··· TASK INPUTS ···

Pathway: Pentose phosphate pathway - Mycobacterium canettii CIPT 140070017
KEGG pathway mcz00030
Organism: Mycobacterium canettii CIPT 140070017 (Prokaryotes > Bacteria > Actinomycetota > Mycobacterium)
Class: Metabolism > Carbohydrate metabolism

The pentose phosphate pathway is a process of glucose turnover that produces NADPH as reducing equivalents and pentoses as essential parts of nucleotides. There are two different phases in the pathway. One is irreversible oxidative phase in which glucose-6P is converted to ribulose-5P by oxidative decarboxylation, and NADPH is generated. The other is reversible non-oxidative phase in which phosphorylated sugars are interconverted to generate xylulose-5P, ribulose-5P, and ribose-5P. Phosphoribosyl pyrophosphate (PRPP) formed from ribose-5P is an activated compound used in the biosynthesis of histidine and purine/pyrimidine nucleotides. This pathway map also shows the Entner-Doudoroff pathway where 6-P-gluconate is dehydrated and then cleaved into pyruvate and glyceraldehyde-3P.

## Pentose phosphate pathway (Pentose phosphate cycle) (module M00004, complete in this genome)
1) beta-D-Glucose 6-phosphate => D-Glucono-1,5-lactone 6-phosphate. beta-D-Glucose 6-phosphate + NADP+ <=> D-Glucono-1,5-lactone 6-phosphate + NADPH + H+ (R02736, EC 1.1.1.363, 1.1.1.49). Catalysed by glucose-6-phosphate 1-dehydrogenase: zwf (BN45_30169), zwf (BN45_30539). Alternatively: beta-D-Glucose 6-phosphate + NAD+ <=> D-Glucono-1,5-lactone 6-phosphate + NADH + H+ (R10907, EC 1.1.1.363). Catalysed by glucose-6-phosphate 1-dehydrogenase: zwf.
2) D-Glucono-1,5-lactone 6-phosphate => 6-Phospho-D-gluconate. D-Glucono-1,5-lactone 6-phosphate + H2O <=> 6-Phospho-D-gluconate (R02035, EC 3.1.1.31). Catalysed by 6-phosphogluconolactonase: devB (BN45_30537).
3) 6-Phospho-D-gluconate => D-Ribulose 5-phosphate. 6-Phospho-D-gluconate + NADP+ <=> D-Ribulose 5-phosphate + CO2 + NADPH + H+ (R01528, EC 1.1.1.44). Catalysed by 6-phosphogluconate dehydrogenase: gnd (BN45_30170), gnd (BN45_50108). Alternatively: 6-Phospho-D-gluconate + NAD+ <=> D-Ribulose 5-phosphate + CO2 + NADH + H+ (R10221, EC 1.1.1.343). Catalysed by 6-phosphogluconate dehydrogenase: gnd.
4) D-Ribulose 5-phosphate <=> D-Xylulose 5-phosphate (R01529, EC 5.1.3.1). Catalysed by ribulose-phosphate 3-epimerase: rpe (BN45_30500).
5) From the product of step 3: D-Ribulose 5-phosphate <=> D-Ribose 5-phosphate. D-Ribose 5-phosphate <=> D-Ribulose 5-phosphate (R01056, EC 5.3.1.6). Catalysed by ribose 5-phosphate isomerase B: rpiB (BN45_50848).
6) D-Ribose 5-phosphate + D-Xylulose 5-phosphate <=> Sedoheptulose 7-phosphate + D-Glyceraldehyde 3-phosphate. Sedoheptulose 7-phosphate + D-Glyceraldehyde 3-phosphate <=> D-Ribose 5-phosphate + D-Xylulose 5-phosphate (R01641, EC 2.2.1.1). Catalysed by transketolase: tkt (BN45_30541).
7) Sedoheptulose 7-phosphate + D-Glyceraldehyde 3-phosphate <=> D-Erythrose 4-phosphate + D-Fructose 6-phosphate (R08575, EC 2.2.1.2). Catalysed by transaldolase: tal (BN45_30540).
8) D-Erythrose 4-phosphate + D-Xylulose 5-phosphate <=> D-Fructose 6-phosphate + D-Glyceraldehyde 3-phosphate. D-Fructose 6-phosphate + D-Glyceraldehyde 3-phosphate <=> D-Erythrose 4-phosphate + D-Xylulose 5-phosphate (R01067, EC 2.2.1.1). Catalysed by transketolase: tkt.
9) D-Fructose 6-phosphate <=> alpha-D-Glucose 6-phosphate. alpha-D-Glucose 6-phosphate <=> D-Fructose 6-phosphate (R13199, EC 5.3.1.9). Catalysed by glucose-6-phosphate isomerase: pgi (BN45_20251).
10) alpha-D-Glucose 6-phosphate <=> beta-D-Glucose 6-phosphate (R02739, EC 5.3.1.9). Catalysed by glucose-6-phosphate isomerase: pgi.

## Formaldehyde assimilation, ribulose monophosphate pathway (module M00345, partly present)
1) D-Ribulose 5-phosphate + Formaldehyde <=> D-arabino-Hex-3-ulose 6-phosphate. Reaction R05338. No gene of this genome is placed on this step.
2) D-arabino-Hex-3-ulose 6-phosphate <=> D-Fructose 6-phosphate. Reaction R05339. No gene of this genome is placed on this step.
3) D-Fructose 6-phosphate => D-Fructose 1,6-bisphosphate. ATP + D-Fructose 6-phosphate <=> ADP + D-Fructose 1,6-bisphosphate (R00756, EC 2.7.1.11). Catalysed by 6-phosphofructokinase 2: pfkB (BN45_50323); ATP-dependent phosphofructokinase / diphosphate-dependent phosphofructokinase: pfkA (BN45_51436).
4) D-Fructose 1,6-bisphosphate <=> D-Glyceraldehyde 3-phosphate. D-Fructose 1,6-bisphosphate <=> Glycerone phosphate + D-Glyceraldehyde 3-phosphate (R01068, EC 4.1.2.13). Catalysed by fructose-bisphosphate aldolase, class II: fba (BN45_10405).

## Further reactions
D-Ribose 5-phosphate <=> 5-Phospho-alpha-D-ribose 1-diphosphate. ATP + D-Ribose 5-phosphate <=> AMP + 5-Phospho-alpha-D-ribose 1-diphosphate (R01049, EC 2.7.6.1). Catalysed by ribose-phosphate pyrophosphokinase: prsA (BN45_30050).
D-Fructose 6-phosphate <=> D-Fructose 1,6-bisphosphate. Diphosphate + D-Fructose 6-phosphate <=> Orthophosphate + D-Fructose 1,6-bisphosphate (R00764, EC 2.7.1.90). Catalysed by ATP-dependent phosphofructokinase / diphosphate-dependent phosphofructokinase: pfkA.
D-Fructose 1,6-bisphosphate => D-Fructose 6-phosphate. D-Fructose 1,6-bisphosphate + H2O <=> D-Fructose 6-phosphate + Orthophosphate (R00762, EC 3.1.3.11). Catalysed by fructose-1,6-bisphosphatase II: BN45_30141; fructose-bisphosphatase: gpm (BN45_60239).
alpha-D-Glucose 6-phosphate <=> beta-D-Fructose 6-phosphate (R02740, EC 5.3.1.9). Catalysed by glucose-6-phosphate isomerase: pgi.
D-Ribose <=> D-Ribose 5-phosphate. ATP + D-Ribose <=> ADP + D-Ribose 5-phosphate (R01051, EC 2.7.1.15). Catalysed by ribokinase: rbsK (BN45_50815).
alpha-D-Ribose 1-phosphate <=> D-Ribose 5-phosphate (R01057, EC 5.4.2.2). Catalysed by phosphoglucomutase: pgm (BN45_60056).
2-Deoxy-D-ribose 5-phosphate <=> D-Glyceraldehyde 3-phosphate. 2-Deoxy-D-ribose 5-phosphate <=> D-Glyceraldehyde 3-phosphate + Acetaldehyde (R01066, EC 4.1.2.4). Catalysed by deoxyribose-phosphate aldolase: deoC (BN45_10527).
Deoxyribose <=> 2-Deoxy-D-ribose 5-phosphate. 2-Deoxy-D-ribose 5-phosphate + ADP <=> Deoxyribose + ATP (R02750, EC 2.7.1.15). Catalysed by ribokinase: rbsK.

## Compounds on the map
Pyruvate; D-Glucose; D-Fructose 6-phosphate; D-Ribose 5-phosphate; D-Glyceraldehyde 3-phosphate; 5-Phospho-alpha-D-ribose 1-diphosphate; D-Ribose; 3-Phospho-D-glycerate; D-Glucono-1,5-lactone; D-Ribulose 5-phosphate; 2-Dehydro-3-deoxy-D-gluconate; beta-D-Glucose; D-Xylulose 5-phosphate; D-Gluconic acid; D-Glycerate; D-Erythrose 4-phosphate; 6-Phospho-D-gluconate; D-Fructose 1,6-bisphosphate; D-Glyceraldehyde; alpha-D-Ribose 1-phosphate; 2-Phospho-D-glycerate; alpha-D-Glucose 6-phosphate; 2-Deoxy-D-ribose 1-phosphate; 2-Deoxy-D-ribose 5-phosphate; D-Ribose 1,5-bisphosphate; beta-D-Glucose 6-phosphate; D-Ribulose 1,5-bisphosphate; 6-Phospho-2-dehydro-D-gluconate; D-Glucono-1,5-lactone 6-phosphate; Deoxyribose; Sedoheptulose; 2-Amino-2-deoxy-D-gluconate; 2-Dehydro-3-deoxy-6-phospho-D-gluconate; Sedoheptulose 7-phosphate; D-arabino-Hex-3-ulose 6-phosphate; 2-Keto-D-gluconic acid; D-Glucosaminate-6-phosphate

## Modules complete in this genome
Pentose phosphate pathway (Pentose phosphate cycle) (M00004)
PRPP biosynthesis, ribose-5P => PRPP (M00005)
Pentose phosphate pathway, oxidative phase, glucose-6P => ribulose-5P (M00006)
Pentose phosphate pathway, non-oxidative phase, fructose-6P => ribose-5P (M00007)

## Related pathways
Glycolysis / Gluconeogenesis; Pentose and glucuronate interconversions; Galactose metabolism; Purine metabolism; Pyrimidine metabolism; Histidine metabolism; Glyoxylate and dicarboxylate metabolism; Vitamin B6 metabolism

···

Set down the line holding "Pentose phosphate pathway (Pentose phosphate cycle) (M00004)" and all later lines through the last one in the material above, exactly, and no other lines.

Pentose phosphate pathway (Pentose phosphate cycle) (M00004)
PRPP biosynthesis, ribose-5P => PRPP (M00005)
Pentose phosphate pathway, oxidative phase, glucose-6P => ribulose-5P (M00006)
Pentose phosphate pathway, non-oxidative phase, fructose-6P => ribose-5P (M00007)

## Related pathways
Glycolysis / Gluconeogenesis; Pentose and glucuronate interconversions; Galactose metabolism; Purine metabolism; Pyrimidine metabolism; Histidine metabolism; Glyoxylate and dicarboxylate metabolism; Vitamin B6 metabolism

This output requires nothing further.